Teachers have long understood and enforced plagiarism. Yet teachers often ignore copyright laws, especially when working with the internet. Teachers assume, often incorrectly, that copyright laws do not apply to them as an educator. This might be right, but it might be wrong. It really depends on several things. Fair Use is a confusing legal term of art, often misunderstood. Public Domain is another confusing concept, especially concerning plagiarism.
Teachers need to model legal and ethical concerns when publishing websites and classroom materials. To model properly, we need to understand this area of the law, and follow it. Copyright law can seem punitive, limiting to creativity and innovation in teachers and students. There are ways to be creative and still respect copyright laws, just like there are ways to quote Seneca or Shakespeare in a paper to avoid plagiarism.

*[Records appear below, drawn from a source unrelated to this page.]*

12042. r_YDR449C_subunit_degradation
   572 H2O + 572 ATP + YDR449C_subunit => 572 H+ + 572 phosphate + 28 L-glutamate + 15 L-methionine + 14 L-alanine + 18 L-glutamine + 572 ADP + 30 L-aspartate + 12 L-glycine + 22 L-arginine + 36 L-asparagine + 28 L-serine + 5 L-cysteine + 8 L-histidine + 33 L-isoleucine + 12 L-proline + 15 L-threonine + 5 L-tryptophan + 29 L-tyrosine + 51 L-leucine + 47 L-lysine + 16 L-phenylalanine + 17 L-valine  (cytoplasm)

12043. r_YDR496C_subunit_degradation
   852 H2O + 852 ATP + YDR496C_subunit => 852 H+ + 852 phosphate + 69 L-glutamate + 8 L-methionine + 35 L-alanine + 26 L-glutamine + 852 ADP + 38 L-aspartate + 29 L-glycine + 31 L-arginine + 28 L-asparagine + 55 L-serine + 5 L-cysteine + 17 L-histidine + 46 L-isoleucine + 15 L-proline + 32 L-threonine + 6 L-tryptophan + 18 L-tyrosine + 74 L-leucine + 71 L-lysine + 20 L-phenylalanine + 34 L-valine  (cytoplasm)

12044. r_YEL026W_subunit_degradation
   163 H2O + 163 ATP + YEL026W_subunit => 163 H+ + 163 phosphate + 6 L-glutamate + 3 L-methionine + 18 L-alanine + 6 L-glutamine + 163 ADP + 6 L-aspartate + 4 L-glycine + 5 L-arginine + 6 L-asparagine + 6 L-serine + 3 L-cysteine + L-histidine + 12 L-isoleucine + 8 L-proline + 7 L-threonine + 2 L-tyrosine + 14 L-leucine + 8 L-lysine + 3 L-phenylalanine + 9 L-valine  (cytoplasm)

12045. r_YEL055C_subunit_degradation
   1328 H2O + 1328 ATP + YEL055C_subunit => 1328 H+ + 1328 phosphate + 89 L-glutamate + 26 L-methionine + 47 L-alanine + 30 L-glutamine + 1328 ADP + 72 L-aspartate + 48 L-glycine + 31 L-arginine + 60 L-asparagine + 86 L-serine + 14 L-cysteine + 15 L-histidine + 66 L-isoleucine + 28 L-proline + 44 L-threonine + 11 L-tryptophan + 17 L-tyrosine + 144 L-leucine + 99 L-lysine + 47 L-phenylalanine + 49 L-valine  (cytoplasm)

12046. r_YER002W_subunit_degradation
   300 H2O + 300 ATP + YER002W_subunit => 300 H+ + 300 phosphate + 25 L-glutamate + 5 L-methionine + 14 L-alanine + 9 L-glutamine + 300 ADP + 20 L-aspartate + 12 L-glycine + 20 L-arginine + 14 L-asparagine + 11 L-serine + L-histidine + 11 L-isoleucine + 6 L-proline + 9 L-threonine + 3 L-tryptophan + 7 L-tyrosine + 16 L-leucine + 32 L-lysine + 3 L-phenylalanine + 14 L-valine  (cytoplasm)

12047. r_YER006W_subunit_degradation
   676 H2O + 676 ATP + YER006W_subunit => 676 H+ + 676 phosphate + 40 L-glutamate + 10 L-methionine + 48 L-alanine + 16 L-glutamine + 676 ADP + 37 L-aspartate + 27 L-glycine + 29 L-arginine + 24 L-asparagine + 46 L-serine + 2 L-cysteine + 6 L-histidine + 31 L-isoleucine + 22 L-proline + 22 L-threonine + 5 L-tryptophan + 11 L-tyrosine + 49 L-leucine + 55 L-lysine + 11 L-phenylalanine + 30 L-valine  (cytoplasm)

12048. r_YER082C_subunit_degradation
   720 H2O + 720 ATP + YER082C_subunit => 720 H+ + 720 phosphate + 33 L-glutamate + 12 L-methionine + 36 L-alanine + 24 L-glutamine + 720 ADP + 29 L-aspartate + 38 L-glycine + 28 L-arginine + 36 L-asparagine + 39 L-serine + 2 L-cysteine + 22 L-histidine + 23 L-isoleucine + 23 L-proline + 37 L-threonine + 6 L-tryptophan + 17 L-tyrosine + 56 L-leucine + 52 L-lysine + 15 L-phenylalanine + 27 L-valine  (cytoplasm)
Pathway: beta-Lactam resistance - Streptococcus agalactiae 138spar
KEGG pathway sagc01501
Organism: Streptococcus agalactiae 138spar (Prokaryotes > Bacteria > Bacilli > Streptococcus)
Class: Human Diseases > Drug resistance: antimicrobial

The beta-lactam antibiotics are the most widely used group of antibiotics, which exert their effect by interfering with the structural crosslinking of peptidoglycans in bacterial cell walls. Over the past decades, a rapid increase in the number of beta-lactam-resistant clinical isolates is observed. Bacterial resistance to beta-lactam antibiotics can be achieved by any of the following strategies: producing inactivating enzymes called beta-lactamases, altering the beta-lactam targets of penicillin-binding proteins (PBPs), reducing transport of beta-lactams into the periplasmic space via changes in porins, and using the mechanisms for exclusion of beta-lactams by way of efflux pumps. Resistance may result from intrinsic properties of organisms, through gene mutations, and through plasmid- and transposon-specified genes.

Interactions and regulation (reference wiring, genes placed by orthology)
* Key: -> activation, -| inhibition, => induced expression, =| repressed expression, --- binding, -+- dissociation, ..> indirect effect, -/- lost interaction, ... state change.
* DN94_00060 [ampC] -| beta-Lactam antibiotics

Genes
* DN94_00060: beta-lactamase [K01467; EC 3.5.2.6]
27. Mannosyl transferase LPS O antigen biosynthesis (OMLT)
   GDP-D-mannose + Undecaprenyl-diphosphate-galactose-rhamnose -> GDP + H+ + Undecaprenyl-diphosphate-galactose-rhamnose-mannose  (cytosol)

28. Abequosyl transferase LPS O antigen biosynthesis (OALT)
   Undecaprenyl-diphosphate-galactose-rhamnose-mannose + CDP-abequose -> CDP + H+ + Undecaprenyl diphosphate galactose-rhamnose-mannose-abequose  (cytosol)

29. UDP-N-2,N-3-di-(3-hydroxyacyl)glucosediamine pyrophosphatase (USHDN)
   H2O + UDP-2,3-bis(3-hydroxytetradecanoyl)glucosediamine -> 2 H+ + UMP + 2,3-Bis(3-hydroxytetradecanoyl)-beta-D-glucosediamine 1-phosphate  (cytosol)
   Genes: BD_RS14605 [WP_011165547_1]

30. UDP-3-O-acetylglucosamine deacetylase (UHGADA), EC 3.5.1.108
   H2O + UDP-3-O-(3-hydroxytetradecanoyl)-N-acetylglucosamine -> Acetate + UDP-3-O-(3-hydroxytetradecanoyl)-D-glucosamine  (cytosol)
   Genes: lpxC [WP_011164890_1]

31. UDP-3-O-(3-hydroxymyristoyl)glucosamine acyltransferase (U23GAAT), EC 2.3.1.191
   (R)-3-Hydroxytetradecanoyl-[acyl-carrier protein] + UDP-3-O-(3-hydroxytetradecanoyl)-D-glucosamine -> Acyl carrier protein + H+ + UDP-2,3-bis(3-hydroxytetradecanoyl)glucosamine  (cytosol)
   Genes: lpxD [WP_041583476_1]

32. Lipid A disaccaride synthase (LPADSS), EC 2.4.1.182
   2,3-Bis(3-hydroxytetradecanoyl)-beta-D-glucosaminyl 1-phosphate + UDP-2,3-bis(3-hydroxytetradecanoyl)glucosamine -> H+ + Lipid A Disaccharide + UDP  (cytosol)
   Genes: lpxB [WP_011163980_1]

33. Tetraacyldisaccharide 4'kinase (TDSK), EC 2.7.1.130
   ATP + Lipid A Disaccharide -> ADP + H+ + 2,3,2'3'-Tetrakis(beta-hydroxymyristoyl)-D-glucosaminyl-1,6-beta-D-glucosamine 1,4'-bisphosphate  (cytosol)
   Genes: lpxK [WP_011163981_1]

34. UDP-sugar hydrolase (USHD), EC 3.6.1.54
   H2O + UDP-2,3-bis(3-hydroxytetradecanoyl)glucosamine -> 2 H+ + 2,3-Bis(3-hydroxytetradecanoyl)-beta-D-glucosaminyl 1-phosphate + UMP  (cytosol)
   Genes: BD_RS14605 [WP_011165547_1]

35. Endotoxin Synthesis (myristoyl transferase) (EDTXS2), EC 2.3.1.243
   KDO(2)-lipid IV(A) with laurate + Myristoyl-ACP (n-C14:0ACP) -> Acyl carrier protein + KDO(2)-lipid (A)  (cytosol)

36. Heptosyltransferase I (LPS core synthesis) (HEPT1), EC 2.4
   ADP-L-glycero-D-manno-heptose + KDO(2)-lipid (A) -> ADP + H+ + Heptosyl-kdo2-lipidA  (cytosol)
   Genes: BD_RS03160 [WP_038451469_1]

37. Heptosyltransferase II (LPS core synthesis) (HEPT2), EC 2
   ADP-L-glycero-D-manno-heptose + Heptosyl-kdo2-lipidA -> ADP + H+ + Heptosyl-heptosyl-kdo2-lipidA  (cytosol)
   Genes: BD_RS10825 [WP_011164787_1]

38. Glucosyltransferase (LPS core synthesis) (glucosyl-(1->4Hep1)-heptosyl-(1->3)-heptosyl-(1->5)-kdo2-lipidA) (GLCTR4)
   Heptosyl-heptosyl-kdo2-lipidA + UDPglucose -> H+ + UDP + Glucosyl-heptosyl-heptosyl-kdo2-lipidA  (cytosol)
   Genes: BD_RS07930 [WP_011164209_1]

39. Heptosyltransferase (LPS core synthesis) (heptosyl-(1->3Hep2)-glucosyl-(1->4Hep1)-heptosyl-(1->3)-heptosyl-(1->5)-kdo2-lipidA) (HEPT5)
   ADP-L-glycero-D-manno-heptose + Glucosyl-heptosyl-heptosyl-kdo2-lipidA -> ADP + H+ + Heptosyl-glucosyl-heptosyl-heptosyl-kdo2-lipidA  (cytosol)

40. Geobacter metallireucens modelified lipid A transport via ABC system (periplasm) (GM1LIPAabcpp)
   ATP [cytosol] + H2O [cytosol] + Heptosyl-glucosyl-heptosyl-heptosyl-kdo2-lipidA [cytosol] -> ADP [cytosol] + H+ [cytosol] + Phosphate [cytosol] + Heptosyl-glucosyl-heptosyl-heptosyl-kdo2-lipidA [periplasm]
   Genes: BD_RS00740 [WP_011162769_1]

41. 4-amino-4-deoxy-L-arabinotransferase (LPS lipid A modification, periplasmic face of membrane)) (LA4NTGM1pp)
   Undecaprenyl phosphate-4-amino-4-deoxy-L-arabinose + Heptosyl-glucosyl-heptosyl-heptosyl-kdo2-lipidA -> Undecaprenyl phosphate + 4-Amino-4-deoxy-L-arabinose modified core oligosaccharide lipid A (G. metallireducens, variant 1)  (periplasm)

42. G. metallireducens core lipid A transport via ABC system (periplasm to extracellular) (GM1LIPAabctex)
   ATP [cytosol] + H2O [cytosol] + 4-Amino-4-deoxy-L-arabinose modified core oligosaccharide lipid A (G. metallireducens, variant 1) [periplasm] -> ADP [cytosol] + H+ [cytosol] + Phosphate [cytosol] + 4-Amino-4-deoxy-L-arabinose modified core oligosaccharide lipid A (G. metallireducens, variant 1) [extracellular space]

43. Lipid A transport via ABC system (periplasm) (LIPAabcpp)
   ATP [cytosol] + H2O [cytosol] + KDO(2)-lipid (A) [cytosol] -> ADP [cytosol] + H+ [cytosol] + Phosphate [cytosol] + KDO(2)-lipid (A) [periplasm]
   Genes: BD_RS00740 [WP_011162769_1] or BD_RS06935 [WP_011164011_1]

44. Lipid A transport via vector (periplasm to extracellular) (LIPAtex)
   KDO(2)-lipid (A) [periplasm] -> KDO(2)-lipid (A) [extracellular space]

45. Sedoheptulose 7-phosphate isomerase (S7PI), EC 5.3.1.28
   Sedoheptulose 7-phosphate -> D-Glycero-D-manno-heptose 7-phosphate  (cytosol)

46. D-glycero-D-manno-heptose 7-phosphate kinase (GMHEPK)
   ATP + D-Glycero-D-manno-heptose 7-phosphate -> ADP + D-Glycero-D-manno-heptose 1,7-bisphosphate + H+  (cytosol)
   Genes: rfaE1 [WP_011163280_1]

47. D-glycero-D-manno-heptose 1,7-bisphosphate phosphatase (GMHEPPA)
   D-Glycero-D-manno-heptose 1,7-bisphosphate + H2O -> D-Glycero-D-manno-heptose 1-phosphate + Phosphate  (cytosol)
   Genes: BD_RS13475 [WP_011165322_1]

48. D-glycero-D-manno-hepose 1-phosphate adenyltransferase (GMHEPAT), EC 2.7.7.70
   ATP + D-Glycero-D-manno-heptose 1-phosphate + H+ -> ADP-D-glycero-D-manno-heptose + Diphosphate  (cytosol)
   Genes: rfaE1 [WP_011163280_1]

49. ADP-D-glycero-D-manno-heptose epimerase (AGMHE), EC 5.1.3.20
   ADP-D-glycero-D-manno-heptose -> ADP-L-glycero-D-manno-heptose  (cytosol)
   Genes: rfaD [WP_011165865_1]

50. UDP-N-acetylglucosamine 3-dehydrogenase, NAD-dependent (UACGAMDH)
   Nicotinamide adenine dinucleotide + UDP-N-acetyl-D-glucosamine <-> H+ + Nicotinamide adenine dinucleotide - reduced + UDP-2-acetamido-2-deoxy-alpha-D-ribo-hexopyranos-3-ulose  (cytosol)
   Genes: BD_RS06780 [WP_011163979_1]

51. UDP-2-acetamido-2-deoxy-alpha-D-ribo-hexopyranos-3-ulose 3-aminotransferase (UACGAMOAT)
   L-Glutamate + UDP-2-acetamido-2-deoxy-alpha-D-ribo-hexopyranos-3-ulose <-> 2-Oxoglutarate + UDP-2-N-acetylglucose-2,3-diamine  (cytosol)
   Genes: WP_011164684.1

52. UDP-4''-ketopentose:UDP-4-amino-4-deoxy-L-arabinose aminotransferase (UDPKAAT), EC 2.6.1.87
   L-Glutamate + UDP-4-keto-pyranose <-> 2-Oxoglutarate + Uridine 5''-diphospho-{beta}-4-deoxy-4-amino-L-arabinose  (cytosol)
   Genes: BD_RS07640 [WP_011164152_1]

53. UDP-glucuronate C-4'' decarboxylase (UDPGDC), EC 1.1.1.305
   Nicotinamide adenine dinucleotide + UDP-D-glucuronate -> CO2 + Nicotinamide adenine dinucleotide - reduced + UDP-4-keto-pyranose  (cytosol)
   Genes: BD_RS07650 [WP_011164154_1]

54. Transport (cytoplasm to periplasm) (ULA4Ntppi)
   Undecaprenyl phosphate-4-amino-4-deoxy-L-arabinose [cytosol] -> Undecaprenyl phosphate-4-amino-4-deoxy-L-arabinose [periplasm]

Genes: rfaD, BD_RS06795, BD_RS07930, BD_RS00740, rfaE1, BD_RS13475, BD_RS03160, BD_RS10825, kdsB, WP_050792940.1, kdsA, BD_RS06935, lpxB, BD_RS10830, lpxK, lpxD, BD_RS06780, WP_011164684.1, lpxA, BD_RS07740, BD_RS07650, BD_RS07640, lpxC, BD_RS14605
One subsystem of Gut microbiome atlas model msp_0222, a genome-scale metabolic model of [Clostridium] sp. CAG:354 28 25 (metagenomic species pangenome msp_0222): 9 reactions.
The model file names no subsystems; reactions are grouped by the subsystem or pathway that their identifiers have in BiGG, VMH, KEGG or MetaCyc.

1. L-Histidine:beta-alanine ligase (AMP-forming), EC 6.3.2.11
   ATP + beta-Alanine + L-Histidine -> PPi + AMP + Carnosine  (cytosol)

2. L-Histidine ammonia-lyase, EC 4.3.1.3
   L-Histidine <-> NH3 + Urocanate  (cytosol)

3. L-Histidinol-phosphate phosphohydrolase, EC 3.1.3.15
   H2O + L-histidinol-phosphate -> Phosphate + H+ + L-Histidinol  (cytosol)

4. 5-Amino-2-oxopentanoate:2-oxoglutarate aminotransferase, EC 2.6.1.9
   2-Oxoglutarate + L-histidinol-phosphate <-> L-Glutamate + imidazole acetol-phosphate  (cytosol)

5. N(pai)-Methyl-L-histidine:beta-alanine ligase (AMP-forming), EC 3.4.13.20, 6.3.2.11
   ATP + beta-Alanine + 1-Methylhistidine -> PPi + AMP + Anserine  (cytosol)

6. Phosphoribosyl-ATP pyrophosphohydrolase, EC 3.6.1.31
   H2O + Phosphoribosyl-ATP -> PPi + Phosphoribosyl-AMP  (cytosol)

7. 1-(5-phospho-D-ribosyl)-AMP 1,6-hydrolase, EC 3.5.4.19
   H2O + Phosphoribosyl-AMP <-> phosphoribosylformiminoaicar-phosphate  (cytosol)

8. Imidazole-glycerol-3-phosphate synthase, EC 2.4.2.-, 4.1.3.-, 4.3.2.10
   L-Glutamine + phosphoribulosylformimino-AICAR-phosphate -> L-Glutamate + H+ + D-erythro-imidazol-glycerol-phosphate + AICAR  (cytosol)

9. D-erythro-1-(Imidazol-4-yl)glycerol 3-phosphate hydro-lyase, EC 4.2.1.19
   D-erythro-imidazol-glycerol-phosphate -> H2O + imidazole acetol-phosphate  (cytosol)

Subsystem: Histidine metabolism
Pentose and glucuronate interconversions in [Eubacterium] sp. CAG:180 (metagenomic species pangenome msp_0271)
Subsystem of Gut microbiome atlas model msp_0271, a genome-scale metabolic model of [Eubacterium] sp. CAG:180 (metagenomic species pangenome msp_0271). It holds 13 reactions.
The model file names no subsystems; reactions are grouped by the subsystem or pathway that their identifiers have in BiGG, VMH, KEGG or MetaCyc.

1. UTP:alpha-D-glucose-1-phosphate uridylyltransferase (rxn00213), EC 2.7.7.9
   UTP + Glucose-1-phosphate <=> PPi + UDP-glucose  (cytosol)

2. UDPglucose:NAD+ oxidoreductase (rxn00211), EC 1.1.1.22
   H2O + 2 NAD + UDP-glucose => 2 NADH + 3 H+ + UDPglucuronate  (cytosol)

3. D-xylose:NADP+ 1-oxidoreductase (rxn01042), EC 1.1.1.179
   NADP + Xylose <=> NADPH + H+ + D-Xylonolactone  (cytosol)

4. D-Xylose ketol-isomerase (rxn01044), EC 5.3.1.5
   Xylose <=> D-Lyxulose  (cytosol)

5. ATP:D-xylulose 5-phosphotransferase (rxn01199), EC 2.7.1.17
   ATP + D-Lyxulose => ADP + D-Xylulose5-phosphate  (cytosol)

6. D-Altronate hydro-lyase (rxn01122), EC 4.2.1.7
   D-Altronate => H2O + 2-keto-3-deoxygluconate  (cytosol)

7. 2-Dehydro-3-deoxy-D-gluconate:NAD+ 5-oxidoreductase (rxn01124), EC 1.1.1.125, 1.1.1.127
   NADH + H+ + 2,5-Diketo-3-deoxy-D-gluconate => NAD + 2-keto-3-deoxygluconate  (cytosol)

8. ATP:L-rhamnulose 1-phosphotransferase (rxn01390), EC 2.7.1.5
   ATP + L-Lyxulose <=> ADP + L-Xylulose 1-phosphate  (cytosol)

9. D-mannonate hydro-lyase (rxn03885), EC 4.2.1.8
   D-Mannonate => H2O + 2-keto-3-deoxygluconate  (cytosol)

10. rxn05122, EC 3.2.1.67
   H2O + Digalacturonate => 2 D-Galacturonate  (cytosol)

11. D-Galacturonate ketol-isomerase (rxn01457), EC 5.3.1.12
   D-Galacturonate <=> D-Tagaturonate  (cytosol)

12. beta-D-Glucuronoside glucuronosohydrolase (rxn06005), EC 3.2.1.31
   H2O + Glucuronide => Alcohol + Glucuronate  (cytosol)

13. D-Glucuronate ketol-isomerase (rxn01080), EC 5.3.1.12
   Glucuronate <=> D-Fructuronate  (cytosol)
Common Pathway For Synthesis of Aromatic Compounds (DAHP synthase to chorismate) in Staphylococcus aureus subsp. aureus MW2
Subsystem of Staphylococcus aureus subsp. aureus MW2 SEED model (ModelSEED/ProjectNotebooks), a genome-scale metabolic model of Staphylococcus aureus subsp. aureus MW2. It holds 7 reactions and 7 genes.

reaction | equation | compartment | EC | gene rule | PMID
Phosphoenolpyruvate:D-erythrose-4-phosphate | H2O + Phosphoenolpyruvate + D-Erythrose4-phosphate → Phosphate + H+ + DAHP | cytosol | 2.5.1.54 | peg.1680 | -
2-Dehydro-3-deoxy-D-arabino-heptonate 7-phosphate phosphate-lyase | DAHP → Phosphate + H+ + 5-Dehydroquinate | cytosol | 4.2.3.4 | peg.1355 | -
3-Dehydroquinate hydro-lyase | 5-Dehydroquinate → H2O + 3-Dehydroshikimate | cytosol | 4.2.1.10 | peg.782 | -
Shikimate:NADP+ 5-oxidoreductase | NADP + Shikimate ⇌ NADPH + H+ + 3-Dehydroshikimate | cytosol | 1.1.1.25 | peg.1547 | -
ATP:shikimate 3-phosphotransferase | ATP + Shikimate ⇌ ADP + 3-phosphoshikimate | cytosol | 2.7.1.71 | peg.1490 | -
Phosphoenolpyruvate:3-phosphoshikimate | Phosphoenolpyruvate + 3-phosphoshikimate ⇌ Phosphate + H+ + 5-O--1-Carboxyvinyl-3-phosphoshikimate | cytosol | 2.5.1.19 | peg.1354 | -
5-O-(1-Carboxyvinyl)-3-phosphoshikimate phosphate-lyase | 5-O--1-Carboxyvinyl-3-phosphoshikimate → Phosphate + H+ + Chorismate | cytosol | 4.2.3.5 | peg.1356 | -
One subsystem of Gut microbiome atlas model msp_0175, a genome-scale metabolic model of Lachnospiraceae bacterium TF01-11 / [Clostridium] sp. CAG:122 (metagenomic species pangenome msp_0175): 3 reactions.
The model file names no subsystems; reactions are grouped by the subsystem or pathway that their identifiers have in BiGG, VMH, KEGG or MetaCyc.

1. L-Glutamate racemase, EC 5.1.1.3
   L-Glutamate <-> D-Glutamate  (cytosol)

2. UDP-N-acetylmuramoyl-L-alanine:D-glutamate ligase(ADP-forming), EC 6.3.2.9
   ATP + D-Glutamate + UDP-N-acetylmuramoyl-L-alanine -> ADP + Phosphate + H+ + UDP-N-acetylmuramoyl-L-alanyl-D-glutamate  (cytosol)

3. UDP-N-acetylmuramate:L-alanine ligase (ADP-forming), EC 6.3.2.8
   ATP + L-Alanine + UDP-MurNAc -> ADP + Phosphate + H+ + UDP-N-acetylmuramoyl-L-alanine  (cytosol)

Subsystem: D-Glutamine and D-glutamate metabolism
187. 3-Oxo-pimeloyl-[ACP] methyl ester reductase
   H+ + 3-Oxo-pimeloyl-[acyl-carrier protein] methyl ester + Nicotinamide adenine dinucleotide phosphate - reduced → 3-Hydroxypimeloyl-[acyl-carrier protein] methyl ester + Nicotinamide adenine dinucleotide phosphate  (cytoplasm)
   Genes: G_PNL98848__46__1 [PNL98848.1]

188. 3-Oxo-pimeloyl-[ACP] methyl ester dehydratase, EC 4.2.1.59
   3-Hydroxypimeloyl-[acyl-carrier protein] methyl ester → Enoylpimeloyl-[acyl-carrier protein] methyl ester + H2O  (cytoplasm)
   Genes: G_PNL98121__46__1 [PNL98121.1] or G_PNL97776__46__1 [PNL97776.1]

189. Enoylpimeloyl-[ACP] methyl ester reductase, EC 1.3.1.10
   H+ + Enoylpimeloyl-[acyl-carrier protein] methyl ester + Nicotinamide adenine dinucleotide phosphate - reduced → Pimeloyl-[acyl-carrier protein] methyl ester + Nicotinamide adenine dinucleotide phosphate  (cytoplasm)
   Genes: G_PNL95746__46__1 [PNL95746.1]

190. Pimeloyl-[ACP] methyl ester esterase, EC 3.1.1.85
   Pimeloyl-[acyl-carrier protein] methyl ester + H2O → Pimeloyl-[acyl-carrier protein] + Methanol  (cytoplasm)
   Genes: G_PNL96051__46__1 [PNL96051.1]

Subsystem: Cofactor and Prosthetic Group Biosynthesis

The Electronic Frontier Foundation has a complete curriculum on teaching students a balanced approach to copyright laws at https://www.teachingcopyright.org/
Copyright laws do apply to teachers and students. There are a few exceptions like when the use falls under fair use, and when the work being copied is in the public domain. Don't be tricked by the term "Fair Use." Fair Use is a legal term, which means courts have written a lot of opinions on what is and is not fair use. Generally, fair use does not mean copyright laws do not apply to teachers and students just because the copying is used for educational settings.
Plagiarism is when a person lifts another's work and claims it as their own, without attribution. Teachers are used to teaching students about plagiarism and how to avoid it in student writing and productions. Teachers teach how strong writers can use direct quotations to strengthen a paper. This is the concept of attribution.
Fair Use means a person can legally uses a piece of a copyrighted work. Not all works are copyrighted and that confuses teachers and students alike. There are four main factors courts look at when they judge one use a "fair use" and another use as "a copyright violation" -- purpose, nature, amount, effect on value.
Not all works are copyrighted and that confuses teachers and students alike. First, copyrights do not last forever. Second, copyright holders might want to put a work into the public domain. Works in the public domain should still be attributed to avoid plagiarism.
I am a teacher and a lawyer. As such, I felt it important to remind the reader that this is not legal advice. This content does not create any client-attorney relationship. This information is my opinion only, and may or may not reflect the opinion of any of my employers, including but not limited to my school employer, Dekalb County School District ("DCSD").